When you look at an email, it feels like you’re looking at the underlying facts. But you’re not, at least in practice. You don’t know who these people are, on any intimate level.  You don’t know their working relationships to each other. You don’t know what shared knowledge informs the conversation but isn’t mentioned in the text. You don’t know the precise meaning of ambiguous terms or shorthand. You don’t know the particulars of how this business normally functions on a daily basis.

So you fill in all of these blanks and more with your own ignorant, probably incorrect assumptions. You never just read an email and reach an objective conclusion from it – you read an email, filter it through a lens of uninformed and likely bullshit guesses about the context, and then form a conclusion. And, in this case, there's also the thousands of people with a professional interest in misleading you about what the emails mean, which is particularly easy when you already have an axe to grind.

There is a deep asymmetry when one actor is exposed in this manner while others still have their dirt safely in the basement. The fact that the DNC emails were hacked and released for a deliberate political purpose (at the very least by Julian Assange, if not the Russian government) should be giving give people pause – the goal is for you to be manipulated, so you should be extra cautious about the conclusions you reach. But that’s not how we act. We jump to conclusions and chase sensationalism, fit the information we like into our preexisting biases, and incorporate our initial, uninformed shock into the mental catalog that will forever influence our opinion of the subjects.
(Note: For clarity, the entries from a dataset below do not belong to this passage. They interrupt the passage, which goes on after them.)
Purine biosynthesis in Paenalkalicoccus suaedae M4U3P1

Genome GCF_006965545.2 (Bacilli); 16 of 20 orthologous groups present.

- PurF, Glutamine phosphoribosylpyrophosphate amidotransferase (COG0034; EC 2.4.2.14): FLK61_RS05240 (WP_176008457.1, 474 aa)
- PurD, Phosphoribosylamine-glycine ligase (COG0151; EC 6.3.4.13): FLK61_RS05260 (WP_176008461.1, 425 aa)
- PurN, Folate-dependent phosphoribosylglycinamide formyltransferase (COG0299; EC 2.1.2.2): FLK61_RS05250 (WP_176008459.1, 191 aa)
- PurL1, Phosphoribosylformylglycinamidine (FGAM) synthase, synthetase domain (COG0046; EC 6.3.5.3): FLK61_RS05235 (WP_176008456.1, 741 aa)
- PurL2, Phosphoribosylformylglycinamidine (FGAM) synthase, glutamine amidotransferase domain (COG0047; EC 6.3.5.3): FLK61_RS05230 (WP_176008455.1, 227 aa)
- PurS, Phosphoribosylformylglycinamidine (FGAM) synthase, PurS subunit (COG1828; EC 6.3.5.3): FLK61_RS05225 (WP_176008454.1, 84 aa)
- PurM, Phosphoribosylaminoimidazole (AIR) synthetase (COG0150; EC 6.3.3.1): FLK61_RS05245 (WP_176008458.1, 341 aa)
- PurK, Phosphoribosylaminoimidazole carboxylase (NCAIR synthetase) (COG0026; EC 6.3.4.18): FLK61_RS05210 (WP_176008451.1, 370 aa)
- PurE, Phosphoribosylcarboxyaminoimidazole (NCAIR) mutase (COG0041; EC 5.4.99.18): FLK61_RS05205 (WP_176008450.1, 161 aa)
- PurC, Phosphoribosylaminoimidazole-succinocarboxamide (SAICAR) synthase (COG0152; EC 6.3.2.6): FLK61_RS05220 (WP_176008453.1, 238 aa)
- PurB, Adenylosuccinate lyase (COG0015; EC 4.3.2.2): FLK61_RS05215 (WP_176008452.1, 432 aa)
- PurH, Phosphoribosylaminoimidazolecarboxamide formyltransferase (AICAR transformylase) (COG0138; EC 2.1.2.3): FLK61_RS05255 (WP_176008460.1, 511 aa)
- PurA, Adenylosuccinate synthase (COG0104; EC 6.3.4.4): FLK61_RS19840 (WP_176011058.1, 428 aa)
- GuaB, IMP dehydrogenase/GMP reductase (COG0516; EC 1.1.1.205): FLK61_RS00495 (WP_176007619.1, 485 aa)
- GuaA1, GMP synthase, glutamine amidotransferase domain (COG0518; EC 6.3.5.2): FLK61_RS05145 (WP_176008440.1, 511 aa)
- GuaA2, GMP synthase, PP-ATPase domain/subunit (COG0519; EC 6.3.5.2): FLK61_RS05145 (WP_176008440.1, 511 aa)
Not found in this genome: PurT (COG0027), PurU (COG0788), PurP (COG1759), PurO (COG3363)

This is dangerous and results in a less, not a more informed public, and it should be worrisome for us to see this type of intrusion become a staple of the political process. There has to be a sphere that we’re allowed to keep private, and which can only be invaded in a controlled legal proceeding with proper checks and balances.

Because, at the end of the day, you don’t want to live in a world where all of your dirty laundry belongs to everyone. Consider that as you gleefully rifle through someone else's closet.